> _RECORDS FOR THIS TASK_
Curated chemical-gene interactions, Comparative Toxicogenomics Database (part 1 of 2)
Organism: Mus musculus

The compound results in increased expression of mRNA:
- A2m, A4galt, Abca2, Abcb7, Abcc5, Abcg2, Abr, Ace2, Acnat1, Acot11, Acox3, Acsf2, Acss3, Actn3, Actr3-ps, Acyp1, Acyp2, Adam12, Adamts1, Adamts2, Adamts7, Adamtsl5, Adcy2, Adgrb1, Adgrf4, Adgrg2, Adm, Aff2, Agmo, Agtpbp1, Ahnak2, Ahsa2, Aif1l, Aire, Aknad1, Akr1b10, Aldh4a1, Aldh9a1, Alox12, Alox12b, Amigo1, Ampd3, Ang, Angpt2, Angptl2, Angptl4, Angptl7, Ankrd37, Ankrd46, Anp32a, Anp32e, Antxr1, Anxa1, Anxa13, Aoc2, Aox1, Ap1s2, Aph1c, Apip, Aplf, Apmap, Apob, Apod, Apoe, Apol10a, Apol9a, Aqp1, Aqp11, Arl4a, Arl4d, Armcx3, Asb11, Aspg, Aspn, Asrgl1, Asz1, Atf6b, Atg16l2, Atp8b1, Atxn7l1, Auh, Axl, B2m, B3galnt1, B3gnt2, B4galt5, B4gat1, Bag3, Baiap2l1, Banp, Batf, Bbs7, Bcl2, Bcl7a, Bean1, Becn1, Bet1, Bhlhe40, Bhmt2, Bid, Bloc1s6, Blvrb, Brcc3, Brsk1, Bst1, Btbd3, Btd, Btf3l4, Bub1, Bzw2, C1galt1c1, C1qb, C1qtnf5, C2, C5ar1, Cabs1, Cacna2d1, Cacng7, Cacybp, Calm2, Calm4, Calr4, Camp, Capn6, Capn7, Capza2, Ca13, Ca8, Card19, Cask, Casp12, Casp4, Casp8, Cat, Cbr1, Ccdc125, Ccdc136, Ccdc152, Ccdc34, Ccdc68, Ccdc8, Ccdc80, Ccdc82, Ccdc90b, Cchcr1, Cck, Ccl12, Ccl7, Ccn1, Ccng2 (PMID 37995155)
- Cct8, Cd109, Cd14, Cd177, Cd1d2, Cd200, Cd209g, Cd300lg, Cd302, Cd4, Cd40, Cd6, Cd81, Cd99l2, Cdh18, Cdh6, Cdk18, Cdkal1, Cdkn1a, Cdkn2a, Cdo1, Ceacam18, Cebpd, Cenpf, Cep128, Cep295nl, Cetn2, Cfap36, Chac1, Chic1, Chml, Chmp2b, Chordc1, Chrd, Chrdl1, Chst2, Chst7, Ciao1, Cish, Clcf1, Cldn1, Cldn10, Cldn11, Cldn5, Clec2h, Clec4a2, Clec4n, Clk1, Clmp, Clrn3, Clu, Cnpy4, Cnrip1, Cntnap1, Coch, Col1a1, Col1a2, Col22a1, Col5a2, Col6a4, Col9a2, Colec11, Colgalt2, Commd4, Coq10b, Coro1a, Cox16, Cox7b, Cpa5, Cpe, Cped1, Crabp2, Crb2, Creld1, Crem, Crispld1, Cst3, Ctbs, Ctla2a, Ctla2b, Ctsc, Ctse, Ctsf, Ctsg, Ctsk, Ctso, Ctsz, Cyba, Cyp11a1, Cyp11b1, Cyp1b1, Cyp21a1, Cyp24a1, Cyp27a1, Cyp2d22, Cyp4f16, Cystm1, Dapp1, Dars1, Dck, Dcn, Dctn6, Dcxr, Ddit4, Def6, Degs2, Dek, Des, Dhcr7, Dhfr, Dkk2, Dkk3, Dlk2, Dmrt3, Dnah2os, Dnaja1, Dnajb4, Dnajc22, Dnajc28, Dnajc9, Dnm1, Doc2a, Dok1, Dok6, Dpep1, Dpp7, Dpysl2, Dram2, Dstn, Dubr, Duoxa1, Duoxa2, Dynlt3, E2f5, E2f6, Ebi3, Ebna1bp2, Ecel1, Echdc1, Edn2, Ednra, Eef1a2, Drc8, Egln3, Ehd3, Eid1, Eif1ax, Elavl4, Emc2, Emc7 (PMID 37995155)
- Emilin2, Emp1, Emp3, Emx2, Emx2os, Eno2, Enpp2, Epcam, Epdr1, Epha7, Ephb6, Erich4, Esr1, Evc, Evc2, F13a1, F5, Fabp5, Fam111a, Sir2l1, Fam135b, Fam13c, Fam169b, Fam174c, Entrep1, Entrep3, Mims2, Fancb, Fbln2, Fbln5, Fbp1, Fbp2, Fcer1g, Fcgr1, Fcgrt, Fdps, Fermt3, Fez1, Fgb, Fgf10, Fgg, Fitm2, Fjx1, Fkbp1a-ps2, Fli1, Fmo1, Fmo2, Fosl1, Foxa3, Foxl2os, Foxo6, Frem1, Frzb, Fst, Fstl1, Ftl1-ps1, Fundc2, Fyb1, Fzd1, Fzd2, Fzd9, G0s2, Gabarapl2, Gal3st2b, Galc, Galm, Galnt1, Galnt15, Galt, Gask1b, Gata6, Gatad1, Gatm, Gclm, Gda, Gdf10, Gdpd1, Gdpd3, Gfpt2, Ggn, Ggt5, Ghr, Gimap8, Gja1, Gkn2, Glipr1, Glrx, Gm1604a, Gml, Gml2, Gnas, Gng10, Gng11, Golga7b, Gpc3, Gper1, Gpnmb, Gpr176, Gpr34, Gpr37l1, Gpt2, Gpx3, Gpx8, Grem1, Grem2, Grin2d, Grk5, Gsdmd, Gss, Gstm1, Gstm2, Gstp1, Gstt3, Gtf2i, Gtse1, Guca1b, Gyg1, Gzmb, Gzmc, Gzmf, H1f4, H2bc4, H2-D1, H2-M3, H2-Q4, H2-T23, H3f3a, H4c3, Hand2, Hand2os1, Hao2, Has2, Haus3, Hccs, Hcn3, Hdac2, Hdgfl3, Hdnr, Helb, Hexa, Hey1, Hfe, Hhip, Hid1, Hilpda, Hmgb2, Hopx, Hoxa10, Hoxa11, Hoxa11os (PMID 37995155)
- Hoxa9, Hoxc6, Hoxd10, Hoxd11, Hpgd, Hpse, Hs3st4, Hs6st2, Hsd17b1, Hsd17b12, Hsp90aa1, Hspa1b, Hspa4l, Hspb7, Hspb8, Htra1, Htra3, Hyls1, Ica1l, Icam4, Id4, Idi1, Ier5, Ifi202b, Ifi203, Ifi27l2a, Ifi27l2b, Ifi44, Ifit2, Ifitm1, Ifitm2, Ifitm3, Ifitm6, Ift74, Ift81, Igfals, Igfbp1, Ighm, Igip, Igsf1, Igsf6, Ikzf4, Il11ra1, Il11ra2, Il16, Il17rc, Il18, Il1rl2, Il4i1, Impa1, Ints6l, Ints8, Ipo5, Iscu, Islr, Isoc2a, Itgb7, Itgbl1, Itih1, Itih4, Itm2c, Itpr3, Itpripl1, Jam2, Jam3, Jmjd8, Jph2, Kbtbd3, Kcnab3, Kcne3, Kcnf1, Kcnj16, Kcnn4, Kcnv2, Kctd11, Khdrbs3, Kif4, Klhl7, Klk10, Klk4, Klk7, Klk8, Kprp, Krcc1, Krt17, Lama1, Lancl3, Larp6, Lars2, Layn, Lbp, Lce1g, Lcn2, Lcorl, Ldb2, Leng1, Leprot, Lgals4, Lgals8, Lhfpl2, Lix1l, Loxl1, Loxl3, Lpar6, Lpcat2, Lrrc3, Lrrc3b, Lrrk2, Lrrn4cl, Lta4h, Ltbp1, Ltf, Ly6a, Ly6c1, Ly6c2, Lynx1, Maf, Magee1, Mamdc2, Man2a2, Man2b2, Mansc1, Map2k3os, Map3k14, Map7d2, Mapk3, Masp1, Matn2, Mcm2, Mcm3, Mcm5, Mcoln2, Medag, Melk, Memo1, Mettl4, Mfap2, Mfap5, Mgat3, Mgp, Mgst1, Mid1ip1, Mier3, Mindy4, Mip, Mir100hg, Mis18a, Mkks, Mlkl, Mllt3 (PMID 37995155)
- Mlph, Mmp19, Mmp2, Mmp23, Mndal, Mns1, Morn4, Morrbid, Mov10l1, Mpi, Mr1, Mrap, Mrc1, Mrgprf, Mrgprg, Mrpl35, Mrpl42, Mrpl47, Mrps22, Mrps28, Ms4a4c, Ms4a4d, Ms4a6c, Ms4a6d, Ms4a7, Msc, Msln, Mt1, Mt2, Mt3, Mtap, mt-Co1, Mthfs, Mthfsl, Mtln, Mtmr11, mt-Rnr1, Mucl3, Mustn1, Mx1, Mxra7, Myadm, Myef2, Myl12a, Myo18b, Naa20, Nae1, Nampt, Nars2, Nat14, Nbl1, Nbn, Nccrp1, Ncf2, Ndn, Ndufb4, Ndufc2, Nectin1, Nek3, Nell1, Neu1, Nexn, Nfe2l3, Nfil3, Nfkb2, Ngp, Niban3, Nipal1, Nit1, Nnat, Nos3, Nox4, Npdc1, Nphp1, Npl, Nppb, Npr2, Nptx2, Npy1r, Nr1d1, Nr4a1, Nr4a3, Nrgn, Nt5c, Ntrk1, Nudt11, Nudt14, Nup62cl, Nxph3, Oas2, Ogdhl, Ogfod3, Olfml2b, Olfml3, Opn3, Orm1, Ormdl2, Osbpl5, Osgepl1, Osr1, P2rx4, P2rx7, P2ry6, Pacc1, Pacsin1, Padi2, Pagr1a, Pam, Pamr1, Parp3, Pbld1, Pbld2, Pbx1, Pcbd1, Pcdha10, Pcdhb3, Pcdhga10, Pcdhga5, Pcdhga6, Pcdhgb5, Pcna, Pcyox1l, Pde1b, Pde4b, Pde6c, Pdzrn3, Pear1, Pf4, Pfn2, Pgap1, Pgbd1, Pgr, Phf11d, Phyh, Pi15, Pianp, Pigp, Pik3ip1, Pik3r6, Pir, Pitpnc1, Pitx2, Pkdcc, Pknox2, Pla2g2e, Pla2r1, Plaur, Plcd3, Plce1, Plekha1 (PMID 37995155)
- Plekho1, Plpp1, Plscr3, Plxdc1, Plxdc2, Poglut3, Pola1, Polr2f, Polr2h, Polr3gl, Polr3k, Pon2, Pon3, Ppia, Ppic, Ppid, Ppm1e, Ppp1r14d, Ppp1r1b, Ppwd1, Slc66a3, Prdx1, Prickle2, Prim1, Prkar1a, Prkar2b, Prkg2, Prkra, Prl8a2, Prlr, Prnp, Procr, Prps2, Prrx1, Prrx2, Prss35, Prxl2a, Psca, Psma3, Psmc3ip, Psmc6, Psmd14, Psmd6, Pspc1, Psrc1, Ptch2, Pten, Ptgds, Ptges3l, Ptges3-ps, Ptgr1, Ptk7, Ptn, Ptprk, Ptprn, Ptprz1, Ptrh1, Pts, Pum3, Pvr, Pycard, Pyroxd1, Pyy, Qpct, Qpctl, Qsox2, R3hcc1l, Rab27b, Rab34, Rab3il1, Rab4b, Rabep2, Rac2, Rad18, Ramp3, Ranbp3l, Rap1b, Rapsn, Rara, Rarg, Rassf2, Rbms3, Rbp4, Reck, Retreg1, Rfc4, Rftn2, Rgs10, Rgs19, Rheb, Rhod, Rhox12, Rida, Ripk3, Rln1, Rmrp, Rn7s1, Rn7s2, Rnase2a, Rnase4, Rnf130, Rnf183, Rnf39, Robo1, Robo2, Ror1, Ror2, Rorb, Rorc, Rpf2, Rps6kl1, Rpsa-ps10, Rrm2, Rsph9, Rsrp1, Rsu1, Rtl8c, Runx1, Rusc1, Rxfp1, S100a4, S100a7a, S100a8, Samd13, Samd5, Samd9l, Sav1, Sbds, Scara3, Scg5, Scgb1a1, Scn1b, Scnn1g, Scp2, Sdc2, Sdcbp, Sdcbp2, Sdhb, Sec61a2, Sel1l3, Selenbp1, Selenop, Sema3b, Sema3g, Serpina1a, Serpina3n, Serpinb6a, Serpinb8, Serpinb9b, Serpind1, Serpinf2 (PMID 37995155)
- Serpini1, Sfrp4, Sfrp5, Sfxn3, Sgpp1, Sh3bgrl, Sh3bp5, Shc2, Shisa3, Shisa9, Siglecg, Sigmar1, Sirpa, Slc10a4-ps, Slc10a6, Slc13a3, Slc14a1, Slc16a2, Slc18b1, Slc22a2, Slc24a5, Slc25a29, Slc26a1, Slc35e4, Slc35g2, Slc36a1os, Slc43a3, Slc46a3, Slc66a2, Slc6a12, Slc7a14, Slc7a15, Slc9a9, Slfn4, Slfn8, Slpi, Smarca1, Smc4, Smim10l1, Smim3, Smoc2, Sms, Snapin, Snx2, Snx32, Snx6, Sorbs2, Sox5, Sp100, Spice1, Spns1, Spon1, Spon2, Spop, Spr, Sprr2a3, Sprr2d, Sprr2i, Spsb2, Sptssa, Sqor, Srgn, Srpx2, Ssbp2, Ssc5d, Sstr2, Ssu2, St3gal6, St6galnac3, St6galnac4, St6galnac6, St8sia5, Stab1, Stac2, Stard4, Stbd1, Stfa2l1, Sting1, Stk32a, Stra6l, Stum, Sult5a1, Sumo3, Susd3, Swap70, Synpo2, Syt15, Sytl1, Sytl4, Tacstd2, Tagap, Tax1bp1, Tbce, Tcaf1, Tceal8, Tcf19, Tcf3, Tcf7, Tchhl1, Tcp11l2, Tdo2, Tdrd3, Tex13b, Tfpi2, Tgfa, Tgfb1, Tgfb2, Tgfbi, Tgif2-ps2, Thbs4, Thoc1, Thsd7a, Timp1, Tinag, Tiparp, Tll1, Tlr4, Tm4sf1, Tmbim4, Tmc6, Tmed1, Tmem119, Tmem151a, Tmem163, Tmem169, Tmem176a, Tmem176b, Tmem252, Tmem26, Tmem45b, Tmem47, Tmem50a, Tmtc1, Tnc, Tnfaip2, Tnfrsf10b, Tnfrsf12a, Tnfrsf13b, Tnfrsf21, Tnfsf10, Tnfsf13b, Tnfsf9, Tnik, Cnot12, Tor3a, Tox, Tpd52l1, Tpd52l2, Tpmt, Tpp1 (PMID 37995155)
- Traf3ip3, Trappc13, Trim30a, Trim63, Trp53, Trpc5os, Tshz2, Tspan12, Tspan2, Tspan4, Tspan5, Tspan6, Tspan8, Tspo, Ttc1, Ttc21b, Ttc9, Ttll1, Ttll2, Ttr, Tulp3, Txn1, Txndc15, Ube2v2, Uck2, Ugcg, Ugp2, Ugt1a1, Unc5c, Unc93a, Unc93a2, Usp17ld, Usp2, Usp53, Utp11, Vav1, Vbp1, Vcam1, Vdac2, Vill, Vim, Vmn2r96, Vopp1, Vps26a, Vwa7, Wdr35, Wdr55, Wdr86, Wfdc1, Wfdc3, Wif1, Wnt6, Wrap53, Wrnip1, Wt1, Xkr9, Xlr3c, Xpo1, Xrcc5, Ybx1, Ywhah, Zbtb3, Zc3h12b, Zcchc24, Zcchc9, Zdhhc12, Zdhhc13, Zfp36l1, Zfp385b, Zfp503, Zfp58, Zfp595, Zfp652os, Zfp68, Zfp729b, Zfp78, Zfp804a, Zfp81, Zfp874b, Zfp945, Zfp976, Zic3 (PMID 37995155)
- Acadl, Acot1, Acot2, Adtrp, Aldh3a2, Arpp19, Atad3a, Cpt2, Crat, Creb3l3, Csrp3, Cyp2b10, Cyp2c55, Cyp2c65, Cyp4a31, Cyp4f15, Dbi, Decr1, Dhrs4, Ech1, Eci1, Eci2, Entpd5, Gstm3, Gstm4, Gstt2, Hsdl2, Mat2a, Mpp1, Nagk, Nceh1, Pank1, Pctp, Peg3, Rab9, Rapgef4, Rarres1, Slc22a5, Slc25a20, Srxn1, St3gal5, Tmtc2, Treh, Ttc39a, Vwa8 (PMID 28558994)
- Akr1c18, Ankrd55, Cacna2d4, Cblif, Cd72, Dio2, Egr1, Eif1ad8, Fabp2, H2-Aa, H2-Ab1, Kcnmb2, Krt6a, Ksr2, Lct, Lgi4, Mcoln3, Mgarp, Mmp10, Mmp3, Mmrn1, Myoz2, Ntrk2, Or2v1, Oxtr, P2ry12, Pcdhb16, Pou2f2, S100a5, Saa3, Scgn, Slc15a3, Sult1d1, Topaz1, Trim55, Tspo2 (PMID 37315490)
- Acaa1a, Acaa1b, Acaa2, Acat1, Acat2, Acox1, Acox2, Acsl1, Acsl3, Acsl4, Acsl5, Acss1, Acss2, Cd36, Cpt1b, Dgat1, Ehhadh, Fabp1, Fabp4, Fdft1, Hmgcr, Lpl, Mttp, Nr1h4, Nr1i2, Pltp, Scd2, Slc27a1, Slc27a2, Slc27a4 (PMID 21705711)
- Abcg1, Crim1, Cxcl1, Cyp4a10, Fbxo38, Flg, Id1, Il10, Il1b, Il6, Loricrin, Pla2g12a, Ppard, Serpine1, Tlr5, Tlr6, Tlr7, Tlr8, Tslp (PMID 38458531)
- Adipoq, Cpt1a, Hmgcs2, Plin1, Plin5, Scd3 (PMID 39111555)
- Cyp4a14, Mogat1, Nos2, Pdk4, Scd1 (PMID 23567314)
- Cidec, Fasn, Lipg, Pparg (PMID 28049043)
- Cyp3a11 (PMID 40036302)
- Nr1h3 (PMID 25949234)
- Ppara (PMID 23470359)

> _TASK TO COMPLETE_
Please give back the records exactly as written, beginning at the first line and including the line that holds "Ccng2 (PMID 37995155)" as the last.

> _SOLVED PROBLEM_
Curated chemical-gene interactions, Comparative Toxicogenomics Database (part 1 of 2)
Organism: Mus musculus

The compound results in increased expression of mRNA:
- A2m, A4galt, Abca2, Abcb7, Abcc5, Abcg2, Abr, Ace2, Acnat1, Acot11, Acox3, Acsf2, Acss3, Actn3, Actr3-ps, Acyp1, Acyp2, Adam12, Adamts1, Adamts2, Adamts7, Adamtsl5, Adcy2, Adgrb1, Adgrf4, Adgrg2, Adm, Aff2, Agmo, Agtpbp1, Ahnak2, Ahsa2, Aif1l, Aire, Aknad1, Akr1b10, Aldh4a1, Aldh9a1, Alox12, Alox12b, Amigo1, Ampd3, Ang, Angpt2, Angptl2, Angptl4, Angptl7, Ankrd37, Ankrd46, Anp32a, Anp32e, Antxr1, Anxa1, Anxa13, Aoc2, Aox1, Ap1s2, Aph1c, Apip, Aplf, Apmap, Apob, Apod, Apoe, Apol10a, Apol9a, Aqp1, Aqp11, Arl4a, Arl4d, Armcx3, Asb11, Aspg, Aspn, Asrgl1, Asz1, Atf6b, Atg16l2, Atp8b1, Atxn7l1, Auh, Axl, B2m, B3galnt1, B3gnt2, B4galt5, B4gat1, Bag3, Baiap2l1, Banp, Batf, Bbs7, Bcl2, Bcl7a, Bean1, Becn1, Bet1, Bhlhe40, Bhmt2, Bid, Bloc1s6, Blvrb, Brcc3, Brsk1, Bst1, Btbd3, Btd, Btf3l4, Bub1, Bzw2, C1galt1c1, C1qb, C1qtnf5, C2, C5ar1, Cabs1, Cacna2d1, Cacng7, Cacybp, Calm2, Calm4, Calr4, Camp, Capn6, Capn7, Capza2, Ca13, Ca8, Card19, Cask, Casp12, Casp4, Casp8, Cat, Cbr1, Ccdc125, Ccdc136, Ccdc152, Ccdc34, Ccdc68, Ccdc8, Ccdc80, Ccdc82, Ccdc90b, Cchcr1, Cck, Ccl12, Ccl7, Ccn1, Ccng2 (PMID 37995155)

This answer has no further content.